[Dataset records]
□ □ □ □ □

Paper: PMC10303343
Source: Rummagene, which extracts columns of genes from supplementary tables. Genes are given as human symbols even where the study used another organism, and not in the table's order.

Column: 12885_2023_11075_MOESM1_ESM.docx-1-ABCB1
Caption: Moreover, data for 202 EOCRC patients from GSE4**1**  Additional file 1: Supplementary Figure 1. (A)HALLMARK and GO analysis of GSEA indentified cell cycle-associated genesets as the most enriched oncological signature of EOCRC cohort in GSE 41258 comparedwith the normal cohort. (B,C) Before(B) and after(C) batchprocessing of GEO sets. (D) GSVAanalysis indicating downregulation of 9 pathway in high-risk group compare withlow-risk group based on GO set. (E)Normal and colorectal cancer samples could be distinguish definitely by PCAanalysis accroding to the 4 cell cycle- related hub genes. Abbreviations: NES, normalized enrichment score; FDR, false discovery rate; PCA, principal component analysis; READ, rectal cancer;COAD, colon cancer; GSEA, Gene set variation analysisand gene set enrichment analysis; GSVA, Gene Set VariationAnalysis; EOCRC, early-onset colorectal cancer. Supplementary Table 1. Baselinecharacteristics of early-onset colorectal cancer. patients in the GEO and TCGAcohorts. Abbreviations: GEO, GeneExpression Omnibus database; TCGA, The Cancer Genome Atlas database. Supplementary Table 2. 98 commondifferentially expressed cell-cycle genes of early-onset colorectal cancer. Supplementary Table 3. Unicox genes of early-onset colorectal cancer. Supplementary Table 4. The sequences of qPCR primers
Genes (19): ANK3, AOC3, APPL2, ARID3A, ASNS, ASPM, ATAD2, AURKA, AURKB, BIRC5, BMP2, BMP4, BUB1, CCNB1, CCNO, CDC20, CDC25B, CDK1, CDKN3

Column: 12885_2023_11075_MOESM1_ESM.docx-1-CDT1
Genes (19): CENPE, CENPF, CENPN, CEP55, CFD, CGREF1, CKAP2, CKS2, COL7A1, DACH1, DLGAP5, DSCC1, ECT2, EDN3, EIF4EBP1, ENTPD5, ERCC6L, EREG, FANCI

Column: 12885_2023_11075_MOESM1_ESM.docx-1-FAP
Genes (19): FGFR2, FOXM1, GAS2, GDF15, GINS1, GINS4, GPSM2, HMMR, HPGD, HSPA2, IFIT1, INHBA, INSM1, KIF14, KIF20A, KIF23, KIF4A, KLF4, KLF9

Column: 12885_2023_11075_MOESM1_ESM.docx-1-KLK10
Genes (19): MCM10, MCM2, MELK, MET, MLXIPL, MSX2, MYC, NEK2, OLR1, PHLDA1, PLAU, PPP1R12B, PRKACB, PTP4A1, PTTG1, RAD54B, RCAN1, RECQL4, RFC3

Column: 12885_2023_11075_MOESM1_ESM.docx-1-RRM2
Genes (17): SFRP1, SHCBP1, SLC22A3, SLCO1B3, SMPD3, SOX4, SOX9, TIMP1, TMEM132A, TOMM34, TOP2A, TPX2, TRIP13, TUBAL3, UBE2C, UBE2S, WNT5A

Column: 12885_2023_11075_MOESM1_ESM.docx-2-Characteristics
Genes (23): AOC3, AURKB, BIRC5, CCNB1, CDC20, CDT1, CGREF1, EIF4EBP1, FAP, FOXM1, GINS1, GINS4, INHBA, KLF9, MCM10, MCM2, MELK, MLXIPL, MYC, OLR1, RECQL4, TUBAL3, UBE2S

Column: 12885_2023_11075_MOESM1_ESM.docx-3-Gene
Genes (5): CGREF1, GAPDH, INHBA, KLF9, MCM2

□ □ □ □ □

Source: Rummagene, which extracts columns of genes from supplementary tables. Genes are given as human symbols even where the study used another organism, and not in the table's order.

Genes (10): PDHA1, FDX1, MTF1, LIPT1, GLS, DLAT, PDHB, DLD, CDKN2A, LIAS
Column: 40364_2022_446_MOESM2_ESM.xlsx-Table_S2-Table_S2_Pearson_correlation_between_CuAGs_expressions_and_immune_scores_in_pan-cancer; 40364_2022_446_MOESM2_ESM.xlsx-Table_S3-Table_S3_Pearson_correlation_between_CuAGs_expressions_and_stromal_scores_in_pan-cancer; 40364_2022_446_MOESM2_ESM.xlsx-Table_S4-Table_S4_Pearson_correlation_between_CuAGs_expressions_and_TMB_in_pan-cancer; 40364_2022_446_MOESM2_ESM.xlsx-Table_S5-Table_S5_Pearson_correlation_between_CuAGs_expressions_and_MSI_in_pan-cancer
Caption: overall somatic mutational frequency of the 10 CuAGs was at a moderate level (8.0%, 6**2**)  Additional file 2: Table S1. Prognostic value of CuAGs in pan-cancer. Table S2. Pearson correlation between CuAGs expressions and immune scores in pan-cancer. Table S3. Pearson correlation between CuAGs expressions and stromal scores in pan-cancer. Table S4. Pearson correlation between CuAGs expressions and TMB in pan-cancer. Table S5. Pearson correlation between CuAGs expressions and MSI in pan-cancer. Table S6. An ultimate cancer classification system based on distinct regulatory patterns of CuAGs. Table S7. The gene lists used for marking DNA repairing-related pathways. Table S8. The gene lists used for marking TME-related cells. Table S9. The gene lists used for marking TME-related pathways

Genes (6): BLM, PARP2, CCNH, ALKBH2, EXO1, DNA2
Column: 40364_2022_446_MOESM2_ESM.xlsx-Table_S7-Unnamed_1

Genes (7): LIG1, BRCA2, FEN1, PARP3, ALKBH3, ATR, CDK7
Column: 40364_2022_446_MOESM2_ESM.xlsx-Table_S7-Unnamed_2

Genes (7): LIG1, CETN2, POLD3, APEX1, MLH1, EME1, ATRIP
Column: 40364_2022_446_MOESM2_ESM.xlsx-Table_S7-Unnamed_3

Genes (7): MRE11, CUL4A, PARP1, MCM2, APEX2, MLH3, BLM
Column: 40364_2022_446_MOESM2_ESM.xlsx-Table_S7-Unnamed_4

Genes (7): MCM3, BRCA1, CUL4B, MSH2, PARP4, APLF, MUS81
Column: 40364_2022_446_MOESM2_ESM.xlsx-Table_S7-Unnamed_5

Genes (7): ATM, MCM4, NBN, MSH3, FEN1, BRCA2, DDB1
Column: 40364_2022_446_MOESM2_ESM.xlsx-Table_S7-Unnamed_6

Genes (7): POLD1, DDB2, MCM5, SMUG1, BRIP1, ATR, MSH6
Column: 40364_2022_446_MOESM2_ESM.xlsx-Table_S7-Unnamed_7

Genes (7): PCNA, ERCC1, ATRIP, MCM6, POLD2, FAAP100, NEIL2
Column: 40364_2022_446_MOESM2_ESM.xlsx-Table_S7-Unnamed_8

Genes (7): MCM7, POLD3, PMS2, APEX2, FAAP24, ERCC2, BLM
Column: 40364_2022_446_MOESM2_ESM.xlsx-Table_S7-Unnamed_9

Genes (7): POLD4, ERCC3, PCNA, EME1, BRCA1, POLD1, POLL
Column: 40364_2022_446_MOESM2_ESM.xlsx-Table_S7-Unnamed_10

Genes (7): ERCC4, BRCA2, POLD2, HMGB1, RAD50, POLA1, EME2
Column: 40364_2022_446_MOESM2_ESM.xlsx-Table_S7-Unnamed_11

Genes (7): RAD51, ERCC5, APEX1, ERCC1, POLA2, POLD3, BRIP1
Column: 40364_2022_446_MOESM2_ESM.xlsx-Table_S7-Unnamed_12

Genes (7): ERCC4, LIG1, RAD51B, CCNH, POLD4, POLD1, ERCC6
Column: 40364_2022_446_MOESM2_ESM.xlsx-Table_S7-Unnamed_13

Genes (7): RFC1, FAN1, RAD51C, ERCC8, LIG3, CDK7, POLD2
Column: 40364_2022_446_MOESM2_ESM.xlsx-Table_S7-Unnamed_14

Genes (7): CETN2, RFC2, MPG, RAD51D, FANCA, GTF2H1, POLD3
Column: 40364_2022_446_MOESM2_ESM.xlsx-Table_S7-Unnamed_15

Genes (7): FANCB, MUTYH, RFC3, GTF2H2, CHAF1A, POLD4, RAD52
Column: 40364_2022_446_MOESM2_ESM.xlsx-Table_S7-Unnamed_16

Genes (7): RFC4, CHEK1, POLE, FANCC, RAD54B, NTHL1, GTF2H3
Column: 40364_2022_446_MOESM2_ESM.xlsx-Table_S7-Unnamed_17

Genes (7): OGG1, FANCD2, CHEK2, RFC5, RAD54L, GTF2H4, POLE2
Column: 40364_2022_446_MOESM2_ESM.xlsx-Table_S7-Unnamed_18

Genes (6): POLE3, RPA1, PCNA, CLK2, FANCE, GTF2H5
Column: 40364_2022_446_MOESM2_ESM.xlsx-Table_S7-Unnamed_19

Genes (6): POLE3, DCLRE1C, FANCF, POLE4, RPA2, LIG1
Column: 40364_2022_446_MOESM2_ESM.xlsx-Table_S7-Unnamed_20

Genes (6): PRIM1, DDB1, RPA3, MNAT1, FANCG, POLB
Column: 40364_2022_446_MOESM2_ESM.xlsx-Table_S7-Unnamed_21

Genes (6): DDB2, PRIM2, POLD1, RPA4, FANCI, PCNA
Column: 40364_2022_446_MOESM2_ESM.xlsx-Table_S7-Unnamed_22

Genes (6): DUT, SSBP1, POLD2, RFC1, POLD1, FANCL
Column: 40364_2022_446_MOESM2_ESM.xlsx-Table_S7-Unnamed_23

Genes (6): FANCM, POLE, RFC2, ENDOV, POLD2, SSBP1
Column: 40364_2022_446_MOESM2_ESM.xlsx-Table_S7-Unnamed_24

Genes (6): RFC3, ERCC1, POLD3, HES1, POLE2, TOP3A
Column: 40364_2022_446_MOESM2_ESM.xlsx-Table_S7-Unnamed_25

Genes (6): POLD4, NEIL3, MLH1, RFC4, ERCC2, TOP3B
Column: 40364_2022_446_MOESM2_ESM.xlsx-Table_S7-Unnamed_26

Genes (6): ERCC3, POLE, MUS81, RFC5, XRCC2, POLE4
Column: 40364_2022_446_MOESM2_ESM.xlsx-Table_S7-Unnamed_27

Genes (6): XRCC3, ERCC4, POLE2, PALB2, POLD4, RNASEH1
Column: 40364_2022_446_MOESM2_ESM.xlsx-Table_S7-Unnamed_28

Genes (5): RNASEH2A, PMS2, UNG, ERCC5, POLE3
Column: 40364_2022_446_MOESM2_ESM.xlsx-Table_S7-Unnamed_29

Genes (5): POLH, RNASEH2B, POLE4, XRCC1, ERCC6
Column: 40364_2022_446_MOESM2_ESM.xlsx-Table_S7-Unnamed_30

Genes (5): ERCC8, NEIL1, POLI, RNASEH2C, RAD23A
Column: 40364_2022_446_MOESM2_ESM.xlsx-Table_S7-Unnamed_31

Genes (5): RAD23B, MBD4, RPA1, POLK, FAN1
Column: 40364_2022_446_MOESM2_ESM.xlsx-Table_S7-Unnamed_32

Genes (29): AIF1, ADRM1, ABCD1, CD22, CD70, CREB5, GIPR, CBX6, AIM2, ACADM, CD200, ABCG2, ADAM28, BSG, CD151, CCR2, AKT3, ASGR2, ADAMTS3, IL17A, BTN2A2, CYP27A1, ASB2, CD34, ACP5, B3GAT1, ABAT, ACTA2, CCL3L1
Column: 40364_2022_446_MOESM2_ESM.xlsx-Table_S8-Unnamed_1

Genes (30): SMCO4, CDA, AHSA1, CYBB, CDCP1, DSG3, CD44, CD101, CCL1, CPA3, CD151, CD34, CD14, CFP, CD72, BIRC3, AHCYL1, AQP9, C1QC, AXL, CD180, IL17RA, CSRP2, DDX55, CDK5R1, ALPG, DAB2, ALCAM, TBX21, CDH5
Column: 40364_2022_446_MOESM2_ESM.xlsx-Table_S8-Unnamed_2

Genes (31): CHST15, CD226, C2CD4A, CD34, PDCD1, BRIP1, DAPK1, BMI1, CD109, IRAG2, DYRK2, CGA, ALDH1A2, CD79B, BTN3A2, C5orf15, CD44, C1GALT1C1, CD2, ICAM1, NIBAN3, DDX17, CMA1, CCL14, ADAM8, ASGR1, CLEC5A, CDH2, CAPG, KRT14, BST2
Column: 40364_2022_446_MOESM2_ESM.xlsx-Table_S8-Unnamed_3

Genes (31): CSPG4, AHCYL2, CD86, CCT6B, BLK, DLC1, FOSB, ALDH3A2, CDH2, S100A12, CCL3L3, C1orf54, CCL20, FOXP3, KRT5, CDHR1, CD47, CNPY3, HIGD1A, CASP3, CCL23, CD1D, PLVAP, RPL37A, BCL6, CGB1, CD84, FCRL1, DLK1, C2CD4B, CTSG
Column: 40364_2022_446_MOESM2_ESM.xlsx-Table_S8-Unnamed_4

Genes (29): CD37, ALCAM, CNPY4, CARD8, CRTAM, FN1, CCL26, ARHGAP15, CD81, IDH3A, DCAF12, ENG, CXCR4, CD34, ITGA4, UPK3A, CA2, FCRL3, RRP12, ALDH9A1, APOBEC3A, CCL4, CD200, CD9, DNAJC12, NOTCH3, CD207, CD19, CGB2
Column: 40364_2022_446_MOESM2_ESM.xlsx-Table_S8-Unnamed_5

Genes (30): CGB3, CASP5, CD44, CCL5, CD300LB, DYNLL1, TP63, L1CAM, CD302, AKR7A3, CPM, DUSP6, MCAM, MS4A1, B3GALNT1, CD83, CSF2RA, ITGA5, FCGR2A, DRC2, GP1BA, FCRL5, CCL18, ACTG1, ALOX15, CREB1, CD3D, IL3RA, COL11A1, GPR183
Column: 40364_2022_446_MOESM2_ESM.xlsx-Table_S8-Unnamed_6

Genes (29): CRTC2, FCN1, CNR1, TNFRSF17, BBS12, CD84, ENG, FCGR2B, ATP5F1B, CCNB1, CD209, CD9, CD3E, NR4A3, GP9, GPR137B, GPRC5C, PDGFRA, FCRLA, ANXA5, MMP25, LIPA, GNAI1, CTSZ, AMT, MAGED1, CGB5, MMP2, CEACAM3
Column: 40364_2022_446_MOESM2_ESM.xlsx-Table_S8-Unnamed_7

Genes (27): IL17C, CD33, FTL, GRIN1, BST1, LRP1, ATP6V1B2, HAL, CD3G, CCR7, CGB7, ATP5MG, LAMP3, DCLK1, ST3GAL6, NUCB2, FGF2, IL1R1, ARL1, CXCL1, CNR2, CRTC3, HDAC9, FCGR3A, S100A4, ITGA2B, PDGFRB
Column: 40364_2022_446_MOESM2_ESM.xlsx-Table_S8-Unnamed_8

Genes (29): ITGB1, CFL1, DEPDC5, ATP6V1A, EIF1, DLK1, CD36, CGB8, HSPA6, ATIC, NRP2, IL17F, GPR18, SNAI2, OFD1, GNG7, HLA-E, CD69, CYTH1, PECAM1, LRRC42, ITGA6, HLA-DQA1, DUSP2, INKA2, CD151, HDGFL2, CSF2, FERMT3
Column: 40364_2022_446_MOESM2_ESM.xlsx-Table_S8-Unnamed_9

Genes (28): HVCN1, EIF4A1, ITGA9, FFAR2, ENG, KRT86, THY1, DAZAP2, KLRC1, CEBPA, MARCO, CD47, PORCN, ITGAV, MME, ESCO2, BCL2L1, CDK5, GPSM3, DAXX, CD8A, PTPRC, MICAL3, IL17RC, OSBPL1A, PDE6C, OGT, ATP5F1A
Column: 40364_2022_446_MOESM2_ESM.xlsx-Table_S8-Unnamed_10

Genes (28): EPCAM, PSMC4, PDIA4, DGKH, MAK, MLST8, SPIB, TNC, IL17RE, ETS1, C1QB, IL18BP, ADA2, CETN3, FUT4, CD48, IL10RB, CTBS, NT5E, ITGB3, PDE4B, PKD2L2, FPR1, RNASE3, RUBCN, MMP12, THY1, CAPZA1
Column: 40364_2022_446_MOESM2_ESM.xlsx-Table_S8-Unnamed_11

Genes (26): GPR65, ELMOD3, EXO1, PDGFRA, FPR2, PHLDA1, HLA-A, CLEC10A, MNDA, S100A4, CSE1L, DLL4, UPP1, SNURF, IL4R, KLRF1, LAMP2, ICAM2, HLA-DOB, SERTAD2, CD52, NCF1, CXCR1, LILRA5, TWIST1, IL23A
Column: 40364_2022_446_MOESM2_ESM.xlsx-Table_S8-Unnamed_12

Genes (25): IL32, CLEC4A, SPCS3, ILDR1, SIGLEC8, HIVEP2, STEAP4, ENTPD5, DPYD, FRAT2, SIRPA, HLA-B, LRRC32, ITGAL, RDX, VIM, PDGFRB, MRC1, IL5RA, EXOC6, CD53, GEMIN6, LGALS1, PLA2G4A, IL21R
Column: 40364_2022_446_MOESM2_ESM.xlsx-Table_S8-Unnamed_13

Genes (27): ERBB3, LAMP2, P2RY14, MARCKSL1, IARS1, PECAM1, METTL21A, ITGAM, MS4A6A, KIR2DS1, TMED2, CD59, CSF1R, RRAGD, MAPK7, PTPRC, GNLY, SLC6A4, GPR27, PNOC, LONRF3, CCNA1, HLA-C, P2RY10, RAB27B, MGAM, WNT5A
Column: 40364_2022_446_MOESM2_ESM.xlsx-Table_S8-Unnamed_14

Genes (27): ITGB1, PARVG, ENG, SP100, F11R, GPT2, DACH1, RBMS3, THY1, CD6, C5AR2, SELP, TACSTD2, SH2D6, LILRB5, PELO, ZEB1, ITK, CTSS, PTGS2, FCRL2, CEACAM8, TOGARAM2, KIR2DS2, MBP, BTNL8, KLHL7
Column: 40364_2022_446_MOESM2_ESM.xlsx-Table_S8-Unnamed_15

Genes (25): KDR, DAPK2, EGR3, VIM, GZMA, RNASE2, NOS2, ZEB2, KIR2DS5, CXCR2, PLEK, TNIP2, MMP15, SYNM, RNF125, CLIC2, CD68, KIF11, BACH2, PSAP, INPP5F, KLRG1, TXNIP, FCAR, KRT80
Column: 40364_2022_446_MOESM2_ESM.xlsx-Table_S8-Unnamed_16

□ □ □ □ □

■ Work instruction ■
For the lines above, output exactly those from the line containing "Genes (7): OGG1, FANCD2, CHEK2, RFC5, RAD54L, GTF2H4, POLE2" through the line containing "Genes (6): POLE3, DCLRE1C, FANCF, POLE4, RPA2, LIG1", and skip the others.

■ Result for this exercise ■
Genes (7): OGG1, FANCD2, CHEK2, RFC5, RAD54L, GTF2H4, POLE2
Column: 40364_2022_446_MOESM2_ESM.xlsx-Table_S7-Unnamed_18

Genes (6): POLE3, RPA1, PCNA, CLK2, FANCE, GTF2H5
Column: 40364_2022_446_MOESM2_ESM.xlsx-Table_S7-Unnamed_19

Genes (6): POLE3, DCLRE1C, FANCF, POLE4, RPA2, LIG1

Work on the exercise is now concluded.